SNP-based and haplotype-based GWAS results for up-ECI trait. a Manhattan and Q-Q plots for SNP-based GWAS. Red dash line is the Bonferroni threshold and purple dash line is the 5% FDR threshold. Genes associated with significant SNPs were labeled. b Heatmap of LD pattern within the genomic region from 46.1Mb to 46.4 Mb on GGA5. The red dot represents significant SNP. It shows that the significant signals from the SNP-based GWAS in this region are in high LD. c Box plots of individuals carrying different genotypes of rs316710646 for up-ECI trait. ***P < 0.001. d Manhattan and Q-Q plots for haplotype-based GWAS for up-ECI trait

Haplotype analysis may provide more power to detect associations as haplotypes can capture the combined effects of multiple linked loci [41]. Unlike conventionally additive SNP encoding, haplotypes are typically encoded as categorical variables. Genome-wide haplotype GWAS (HGWAS) was performed using a non-overlapping window with five-SNPs, for all 7,065,827 SNPs after phasing and pruning. HGWAS detected many association signals that had not shown significance in SNP-based GWAS. For the up-ECI trait, significant haplotype signals were predominantly occurred on GGA1, GGA4, GGA5, and GGA14 (Fig. 2d, Supplementary Table S2). New significant loci were found for all-TILI trait on GGA18 (Supplementary Fig. S4, Supplementary Table S3). HGWAS also revealed significant loci for all-WEV (weekly egg production variance) trait and up-MILI (maximum inter-laying interval) trait on GGA4, which were undetected in SNP-based GWAS (Supplementary Fig. S4, Supplementary Table S4 and S5).

As HGWAS only reports significant haplotype blocks, we employed separate general linear models (GLM) to estimate the effect size of each haplotype allele within these blocks, utilizing haplotype allele dosage coding. Beneficial haplotype alleles (BHA) and unbeneficial haplotype alleles (UHA) were classified based on their positive or negative effects on desirable egg-laying traits. For instance, for the up-ECI trait, 262 significant blocks were identified genome-wide, comprising 140 blocks containing BHA, 86 blocks containing UHA, and 10 blocks containing both. Lists of BHA and UHA for all traits with significant HGWAS signals are provided in Supplementary Table S6.

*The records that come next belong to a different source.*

- H+ [extracellular space] + D-Galacturonate [extracellular space] <=> H+ [cytosol] + D-Galacturonate [cytosol]. D-Galacturonate transport in via proton symport, no gene assigned.
- L-Glutamine [extracellular space] + Na+ [extracellular space] <=> L-Glutamine [cytosol] + Na+ [cytosol]. Na+ Glutamine symporter, no gene assigned.
- Phosphate [extracellular space] + Phosphoenolpyruvate [cytosol] <=> Phosphate [cytosol] + Phosphoenolpyruvate [extracellular space]. Phosphoenolpyruvate transport via phosphate antiport, no gene assigned.
- H+ [cytosol] + 6-Phospho-D-gluconate [cytosol] <=> H+ [extracellular space] + 6-Phospho-D-gluconate [extracellular space]. 6-Phospho-D-gluconate transport via proton symport, no gene assigned.
- 0.5 O2 [cytosol] + 4 H+ [cytosol] + cytochrome-bo-red [cytosol] => H2O [cytosol] + 2 H+ [extracellular space] + cytochrome-bo-ox [cytosol]. cytochrome-bo oxidase (2 protons translocated), encoded by cyoA [WP_049585518.1] and cyoD [WP_012520077.1] and cyoC [WP_049585522.1] and cyoB [WP_049585520.1].
- cytochrome-bo-ox [cytosol] + Ubiquinol-8 [cytosol] => 2 H+ [extracellular space] + Ubiquinone-8 [cytosol] + cytochrome-bo-red [cytosol]. cytochrome-bo reductase (ubiquinol: 2 protons), encoded by cyoA [WP_049585518.1] and cyoD [WP_012520077.1] and cyoC [WP_049585522.1] and cyoB [WP_049585520.1].
- 0.5 O2 [cytosol] + 4 H+ [cytosol] + cytochrome-bd-red [cytosol] => H2O [cytosol] + 2 H+ [extracellular space] + cytochrome-bd-ox [cytosol]. cytochrome-bd oxidase (2 protons translocated), encoded by G_WP_049585639.1 [WP_049585639.1] and cydB [WP_049585641.1] and appC [WP_049586745.1] and appB [WP_049586746.1].
- cytochrome-bd-ox [cytosol] + Ubiquinol-8 [cytosol] => 2 H+ [extracellular space] + Ubiquinone-8 [cytosol] + cytochrome-bd-red [cytosol]. cytochrome-bd reductase (ubiquinol: 2 protons), encoded by G_WP_049585639.1 [WP_049585639.1] and cydB [WP_049585641.1] and appC [WP_049586745.1] and appB [WP_049586746.1].
- Menaquinol 8 [cytosol] + cytochrome-bd-ox [cytosol] => 2 H+ [extracellular space] + Menaquinone 8 [cytosol] + cytochrome-bd-red [cytosol]. cytochrome-bd reductase (menaquinol: 2 protons), encoded by G_WP_049585639.1 [WP_049585639.1] and cydB [WP_049585641.1] and appC [WP_049586745.1] and appB [WP_049586746.1].
- 0.5 O2 [cytosol] + 4 H+ [cytosol] + cytochrome-cbb-red [cytosol] => H2O [cytosol] + 2 H+ [extracellular space] + cytochrome-cbb-ox [cytosol]. cytochrome oxidase cbb3 (Ubiquinol-8: 2 protons), encoded by G_WP_014949591.1 [WP_014949591.1] and ccoN [WP_049588214.1] and ccoO [WP_014979357.1] and ccoS [WP_014949594.1] and ccoP [WP_039220102.1] and G_WP_049588217.1 [WP_049588217.1] and (ccoG [WP_049587017.1] or ccoG [WP_049587321.1]).
- cytochrome-cbb-ox [cytosol] + Ubiquinol-8 [cytosol] => 2 H+ [extracellular space] + Ubiquinone-8 [cytosol] + cytochrome-cbb-red [cytosol]. cytochrome oxidase cbb3 (Ubiquinol-8: 2 protons), encoded by G_WP_014949591.1 [WP_014949591.1] and ccoN [WP_049588214.1] and ccoO [WP_014979357.1] and ccoS [WP_014949594.1] and ccoP [WP_039220102.1] and G_WP_049588217.1 [WP_049588217.1] and (ccoG [WP_049587017.1] or ccoG [WP_049587321.1]).
- 2 Cytochrome c3+ [cytosol] + Ubiquinol-8 [cytosol] => 2 H+ [extracellular space] + 2 Cytochrome c2+ [cytosol] + Ubiquinone-8 [cytosol]. cytochrome-c reductase (ubiquinol: 2 protons), encoded by petB [WP_049586160.1] and petA [WP_049586157.1].
- 0.5 O2 [cytosol] + 4 H+ [cytosol] + 2 Cytochrome c2+ [cytosol] => H2O [cytosol] + 2 H+ [extracellular space] + 2 Cytochrome c3+ [cytosol]. cytochrome-c oxidase (2 protons translocated) (EC 1.9.3.1), encoded by (ctaD [WP_049587404.1] or ctaD [WP_039228778.1]) and coxB [WP_080986445.1] and G_WP_014951383.1 [WP_014951383.1].

Genes: pecpul1_TRAPT1, G_WP_014949030.1, G_WP_049588640.1, G_WP_039224609.1, G_WP_080986407.1, G_WP_049586804.1, G_WP_049586203.1, G_WP_080986402.1, pstA, pstB, G_WP_049585748.1, lampul1_mfs2, G_WP_049588839.1, ccmD, ccmB, ccmA, G_WP_049585960.1, cydC, cydD, G_WP_014949007.1, G_WP_049588217.1, G_WP_049588136.1, G_WP_014948339.1, G_WP_014978293.1, G_WP_049588138.1, G_WP_049585906.1, cyoA, cyoD, cyoC, cyoB, G_WP_049585639.1, cydB, appC, appB, G_WP_014949591.1, ccoN, ccoO, ccoS, ccoP, ccoG, petB, petA, ctaD, coxB, G_WP_014951383.1, G_WP_049588135.1, G_WP_049588525.1, nrtA, nrtB, G_WP_049587007.1, sapA, sapB, sapC, sapD, G_WP_039233285.1, nqrA, nqrB, nqrC, nqrD, nqrE, nqrF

Both SNP-based GWAS and HGWAS test each locus independently. For multiple loci associated with the same trait, they can be incorporated in one model simultaneously to estimate the phenotypic variation jointly explained by them. For significant loci identified by SNP-based GWAS, a genomic relationship matrix (GRM) was constructed for each trait using SNPs from significant loci, and the corresponding proportion of variance explained (PVE) was computed by random effect. Similarly, haplotype alleles from the significant haplotype blocks identified by HGWAS were used to construct haplotype-based GRM and the corresponding PVE was calculated. For the up-ECI trait, the PVE from HGWAS was 38.7%, three-fold improvement over the 11.2% of PVE from SNP-based GWAS. For all traits with significant GWAS signals, lists of PVE estimates from significant loci identified by SNP-based and haplotype-based GWAS are provided in Table 2.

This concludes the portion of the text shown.